This work addresses the convergence challenges of Maximum Mean Discrepancy (MMD) gradient flows arising from non-convexity by proposing a Sobolev-regularized MMD gradient flow method with gradient penalty on the witness function. The approach eliminates the need for isoperimetric assumptions on the target distribution and, for the first time, guarantees global convergence simultaneously in both continuous and discrete time. It provides a unified framework applicable to sampling and generative modeling tasks involving unnormalized densities. By integrating Sobolev regularization, kernel mean embeddings, and Stein kernel techniques, the proposed method demonstrates superior convergence properties and generalization performance over existing approaches across a range of experiments.

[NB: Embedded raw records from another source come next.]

One subsystem of iCstrKCNa01FB23 (BioModels MODEL2304270005), a genome-scale metabolic model of Corynebacterium striatum: 8 reactions and 8 genes.

1. 3-oxoadipyl-CoA thiolase, EC 2.3.1.174
   CoA + 3-Oxoadipyl-CoA -> Acetyl-CoA + Succinyl-CoA  (cytosol)
   Genes: WP_086890533 or WP_086891914

2. Acetyl-CoA C-acetyltransferase, EC 2.3.1.9
   2 Acetyl-CoA <-> Acetoacetyl-CoA + CoA  (cytosol)
   Genes: WP_086890533 or WP_086890755 or WP_086891914

3. 3-ketoacyl-CoA thiolase, EC 2.3.1.9
   Acetoacetyl-CoA + CoA -> 2 Acetyl-CoA  (cytosol)
   Genes: WP_086890755

4. Catechol 2 3 dioxygenase, EC 1.13.11.2
   O2 + Catechol -> 2-Hydroxymuconate semialdehyde + H+  (cytosol)
   Genes: WP_086890502

5. 2 hydroxymuconic semi aldehyde, EC 3.7.1.9
   H2O + 2-Hydroxymuconate semialdehyde -> Formate + H+ + 2-Oxopent-4-enoate  (cytosol)

6. 2-oxopent-4-enoate hydratase, EC 4.2.1.80
   H2O + 2-Oxopent-4-enoate -> 4-Hydroxy-2-oxopentanoate  (cytosol)
   Genes: WP_086890503

7. HOPNTAL3, EC 4.1.3.39
   4-Hydroxy-2-oxopentanoate -> Acetaldehyde + Pyruvate  (cytosol)

8. 3-hydroxyacyl-CoA dehydratase (3-hydroxybutanoyl-CoA), EC 4.2.1.55
   (S)-3-Hydroxybutanoyl-CoA <-> Crotonoyl-CoA + H2O  (cytosol)
   Genes: WP_049146700 or WP_049146705 or WP_086890687

Genes: WP_086890533, WP_086891914, WP_086890755, WP_086890502, WP_049146700, WP_049146705, WP_086890687, WP_086890503

Subsystem: Benzoate degradation
RFamide-related peptide 1
KEGG compound C16109
Also called: RFRP-1

Properties:
* Sequence: Met Pro His Ser Phe Ala Asn Leu Pro Leu Arg Phe-NH2
* Type: Peptide
* Organism: Homo sapiens

Classification:
* Bioactive peptides > Neuropeptides > Other neuropeptides

Cross-references:
* PubChem: 47205419
* ChEBI: 80323
* NIKKAJI: J2.797.836C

We propose Sobolev-regularized Maximum Mean Discrepancy (SrMMD) gradient flow, a regularized variant of maximum mean discrepancy (MMD) gradient flow based on a gradient penalty on the witness function. The proposed regularization mitigates the non-convexity of the MMD objective and yields provable \emph{global} convergence guarantees in MMD in both continuous and discrete time. A more surprising appeal is that our convergence analysis does not rely on isoperimetric assumptions on the target distribution. Instead, it is based on a regularity condition on the difference between kernel mean embeddings. A key highlight of the proposed flow is that it is applicable in both sampling (from an unnormalized target distribution) -- using Stein kernels -- and generative modeling settings, unlike previous works, where a gradient flow is suitable for only generative modeling or sampling but not both. The effectiveness of the proposed flow is empirically verified on a broad range of tasks in both generative modelling and sampling.